Records drawn from a dataset:
····················
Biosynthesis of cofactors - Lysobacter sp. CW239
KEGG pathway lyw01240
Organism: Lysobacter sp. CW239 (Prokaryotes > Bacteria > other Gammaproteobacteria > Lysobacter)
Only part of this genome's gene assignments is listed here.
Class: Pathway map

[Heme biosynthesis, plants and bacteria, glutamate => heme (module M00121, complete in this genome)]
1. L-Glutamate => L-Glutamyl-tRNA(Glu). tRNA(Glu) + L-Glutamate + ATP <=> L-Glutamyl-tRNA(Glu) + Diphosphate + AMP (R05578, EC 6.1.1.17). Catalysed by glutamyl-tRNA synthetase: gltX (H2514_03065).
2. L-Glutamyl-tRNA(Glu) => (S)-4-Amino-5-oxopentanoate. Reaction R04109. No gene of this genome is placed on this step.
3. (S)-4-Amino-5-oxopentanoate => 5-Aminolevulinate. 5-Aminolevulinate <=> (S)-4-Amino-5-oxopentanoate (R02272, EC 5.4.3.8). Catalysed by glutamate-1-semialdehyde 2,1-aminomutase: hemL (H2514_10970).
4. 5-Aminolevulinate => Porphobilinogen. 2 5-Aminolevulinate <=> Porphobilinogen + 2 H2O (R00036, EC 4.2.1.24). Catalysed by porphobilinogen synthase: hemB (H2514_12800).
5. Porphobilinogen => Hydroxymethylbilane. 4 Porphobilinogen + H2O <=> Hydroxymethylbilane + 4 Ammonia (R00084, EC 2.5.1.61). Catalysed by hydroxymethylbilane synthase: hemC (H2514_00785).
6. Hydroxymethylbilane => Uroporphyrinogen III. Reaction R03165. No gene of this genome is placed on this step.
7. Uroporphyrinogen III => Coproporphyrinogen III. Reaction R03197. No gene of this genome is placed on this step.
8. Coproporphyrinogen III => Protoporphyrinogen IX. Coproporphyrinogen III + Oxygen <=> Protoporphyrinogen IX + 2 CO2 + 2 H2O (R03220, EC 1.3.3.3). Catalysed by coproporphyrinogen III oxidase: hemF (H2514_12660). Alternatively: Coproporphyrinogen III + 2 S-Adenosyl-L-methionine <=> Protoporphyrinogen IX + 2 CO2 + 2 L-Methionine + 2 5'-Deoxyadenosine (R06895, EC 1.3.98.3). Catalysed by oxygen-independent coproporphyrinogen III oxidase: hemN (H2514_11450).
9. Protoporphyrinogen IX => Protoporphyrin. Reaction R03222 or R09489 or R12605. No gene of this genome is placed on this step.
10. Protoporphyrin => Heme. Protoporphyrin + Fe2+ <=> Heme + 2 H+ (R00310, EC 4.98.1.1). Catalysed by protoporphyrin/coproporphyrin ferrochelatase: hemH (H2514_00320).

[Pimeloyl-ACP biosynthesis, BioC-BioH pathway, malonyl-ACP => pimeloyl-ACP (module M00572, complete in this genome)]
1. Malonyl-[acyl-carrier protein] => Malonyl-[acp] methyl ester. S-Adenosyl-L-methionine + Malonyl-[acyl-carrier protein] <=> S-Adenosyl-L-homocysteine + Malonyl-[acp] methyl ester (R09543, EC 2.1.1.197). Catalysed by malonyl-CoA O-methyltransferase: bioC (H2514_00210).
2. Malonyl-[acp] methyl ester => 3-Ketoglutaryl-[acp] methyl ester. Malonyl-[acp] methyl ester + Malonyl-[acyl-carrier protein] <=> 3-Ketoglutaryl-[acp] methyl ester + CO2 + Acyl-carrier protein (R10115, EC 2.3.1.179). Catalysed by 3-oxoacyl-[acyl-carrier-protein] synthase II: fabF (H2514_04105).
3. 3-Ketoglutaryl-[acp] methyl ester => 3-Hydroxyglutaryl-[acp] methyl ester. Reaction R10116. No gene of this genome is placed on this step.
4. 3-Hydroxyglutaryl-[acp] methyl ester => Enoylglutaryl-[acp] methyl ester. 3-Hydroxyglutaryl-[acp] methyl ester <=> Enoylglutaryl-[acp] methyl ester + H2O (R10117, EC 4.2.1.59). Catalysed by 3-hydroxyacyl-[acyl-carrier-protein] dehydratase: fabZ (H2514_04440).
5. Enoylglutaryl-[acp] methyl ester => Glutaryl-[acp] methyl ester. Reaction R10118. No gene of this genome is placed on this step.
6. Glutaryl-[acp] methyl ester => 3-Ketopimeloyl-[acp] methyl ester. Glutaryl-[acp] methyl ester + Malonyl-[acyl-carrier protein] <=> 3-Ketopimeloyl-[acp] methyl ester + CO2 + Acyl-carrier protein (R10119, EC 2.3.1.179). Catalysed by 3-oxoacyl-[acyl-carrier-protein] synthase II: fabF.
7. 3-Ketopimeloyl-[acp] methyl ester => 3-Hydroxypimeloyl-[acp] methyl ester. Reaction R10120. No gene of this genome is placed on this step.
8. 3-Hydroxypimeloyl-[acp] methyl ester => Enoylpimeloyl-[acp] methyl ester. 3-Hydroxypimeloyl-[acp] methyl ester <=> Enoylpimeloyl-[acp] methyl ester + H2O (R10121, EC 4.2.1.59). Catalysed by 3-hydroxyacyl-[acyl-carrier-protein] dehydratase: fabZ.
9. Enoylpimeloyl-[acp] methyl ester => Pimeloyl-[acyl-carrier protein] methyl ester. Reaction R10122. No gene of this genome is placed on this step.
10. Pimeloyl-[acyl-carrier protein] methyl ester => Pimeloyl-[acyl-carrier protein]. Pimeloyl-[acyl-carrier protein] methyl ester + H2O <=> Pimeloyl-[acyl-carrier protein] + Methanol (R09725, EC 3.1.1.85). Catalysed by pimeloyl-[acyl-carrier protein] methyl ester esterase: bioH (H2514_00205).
····················
▶ Your assignment: Please copy all of the data above exactly.

▶ Exercise response:
Biosynthesis of cofactors - Lysobacter sp. CW239
KEGG pathway lyw01240
Organism: Lysobacter sp. CW239 (Prokaryotes > Bacteria > other Gammaproteobacteria > Lysobacter)
Only part of this genome's gene assignments is listed here.
Class: Pathway map

[Heme biosynthesis, plants and bacteria, glutamate => heme (module M00121, complete in this genome)]
1. L-Glutamate => L-Glutamyl-tRNA(Glu). tRNA(Glu) + L-Glutamate + ATP <=> L-Glutamyl-tRNA(Glu) + Diphosphate + AMP (R05578, EC 6.1.1.17). Catalysed by glutamyl-tRNA synthetase: gltX (H2514_03065).
2. L-Glutamyl-tRNA(Glu) => (S)-4-Amino-5-oxopentanoate. Reaction R04109. No gene of this genome is placed on this step.
3. (S)-4-Amino-5-oxopentanoate => 5-Aminolevulinate. 5-Aminolevulinate <=> (S)-4-Amino-5-oxopentanoate (R02272, EC 5.4.3.8). Catalysed by glutamate-1-semialdehyde 2,1-aminomutase: hemL (H2514_10970).
4. 5-Aminolevulinate => Porphobilinogen. 2 5-Aminolevulinate <=> Porphobilinogen + 2 H2O (R00036, EC 4.2.1.24). Catalysed by porphobilinogen synthase: hemB (H2514_12800).
5. Porphobilinogen => Hydroxymethylbilane. 4 Porphobilinogen + H2O <=> Hydroxymethylbilane + 4 Ammonia (R00084, EC 2.5.1.61). Catalysed by hydroxymethylbilane synthase: hemC (H2514_00785).
6. Hydroxymethylbilane => Uroporphyrinogen III. Reaction R03165. No gene of this genome is placed on this step.
7. Uroporphyrinogen III => Coproporphyrinogen III. Reaction R03197. No gene of this genome is placed on this step.
8. Coproporphyrinogen III => Protoporphyrinogen IX. Coproporphyrinogen III + Oxygen <=> Protoporphyrinogen IX + 2 CO2 + 2 H2O (R03220, EC 1.3.3.3). Catalysed by coproporphyrinogen III oxidase: hemF (H2514_12660). Alternatively: Coproporphyrinogen III + 2 S-Adenosyl-L-methionine <=> Protoporphyrinogen IX + 2 CO2 + 2 L-Methionine + 2 5'-Deoxyadenosine (R06895, EC 1.3.98.3). Catalysed by oxygen-independent coproporphyrinogen III oxidase: hemN (H2514_11450).
9. Protoporphyrinogen IX => Protoporphyrin. Reaction R03222 or R09489 or R12605. No gene of this genome is placed on this step.
10. Protoporphyrin => Heme. Protoporphyrin + Fe2+ <=> Heme + 2 H+ (R00310, EC 4.98.1.1). Catalysed by protoporphyrin/coproporphyrin ferrochelatase: hemH (H2514_00320).

[Pimeloyl-ACP biosynthesis, BioC-BioH pathway, malonyl-ACP => pimeloyl-ACP (module M00572, complete in this genome)]
1. Malonyl-[acyl-carrier protein] => Malonyl-[acp] methyl ester. S-Adenosyl-L-methionine + Malonyl-[acyl-carrier protein] <=> S-Adenosyl-L-homocysteine + Malonyl-[acp] methyl ester (R09543, EC 2.1.1.197). Catalysed by malonyl-CoA O-methyltransferase: bioC (H2514_00210).
2. Malonyl-[acp] methyl ester => 3-Ketoglutaryl-[acp] methyl ester. Malonyl-[acp] methyl ester + Malonyl-[acyl-carrier protein] <=> 3-Ketoglutaryl-[acp] methyl ester + CO2 + Acyl-carrier protein (R10115, EC 2.3.1.179). Catalysed by 3-oxoacyl-[acyl-carrier-protein] synthase II: fabF (H2514_04105).
3. 3-Ketoglutaryl-[acp] methyl ester => 3-Hydroxyglutaryl-[acp] methyl ester. Reaction R10116. No gene of this genome is placed on this step.
4. 3-Hydroxyglutaryl-[acp] methyl ester => Enoylglutaryl-[acp] methyl ester. 3-Hydroxyglutaryl-[acp] methyl ester <=> Enoylglutaryl-[acp] methyl ester + H2O (R10117, EC 4.2.1.59). Catalysed by 3-hydroxyacyl-[acyl-carrier-protein] dehydratase: fabZ (H2514_04440).
5. Enoylglutaryl-[acp] methyl ester => Glutaryl-[acp] methyl ester. Reaction R10118. No gene of this genome is placed on this step.
6. Glutaryl-[acp] methyl ester => 3-Ketopimeloyl-[acp] methyl ester. Glutaryl-[acp] methyl ester + Malonyl-[acyl-carrier protein] <=> 3-Ketopimeloyl-[acp] methyl ester + CO2 + Acyl-carrier protein (R10119, EC 2.3.1.179). Catalysed by 3-oxoacyl-[acyl-carrier-protein] synthase II: fabF.
7. 3-Ketopimeloyl-[acp] methyl ester => 3-Hydroxypimeloyl-[acp] methyl ester. Reaction R10120. No gene of this genome is placed on this step.
8. 3-Hydroxypimeloyl-[acp] methyl ester => Enoylpimeloyl-[acp] methyl ester. 3-Hydroxypimeloyl-[acp] methyl ester <=> Enoylpimeloyl-[acp] methyl ester + H2O (R10121, EC 4.2.1.59). Catalysed by 3-hydroxyacyl-[acyl-carrier-protein] dehydratase: fabZ.
9. Enoylpimeloyl-[acp] methyl ester => Pimeloyl-[acyl-carrier protein] methyl ester. Reaction R10122. No gene of this genome is placed on this step.
10. Pimeloyl-[acyl-carrier protein] methyl ester => Pimeloyl-[acyl-carrier protein]. Pimeloyl-[acyl-carrier protein] methyl ester + H2O <=> Pimeloyl-[acyl-carrier protein] + Methanol (R09725, EC 3.1.1.85). Catalysed by pimeloyl-[acyl-carrier protein] methyl ester esterase: bioH (H2514_00205).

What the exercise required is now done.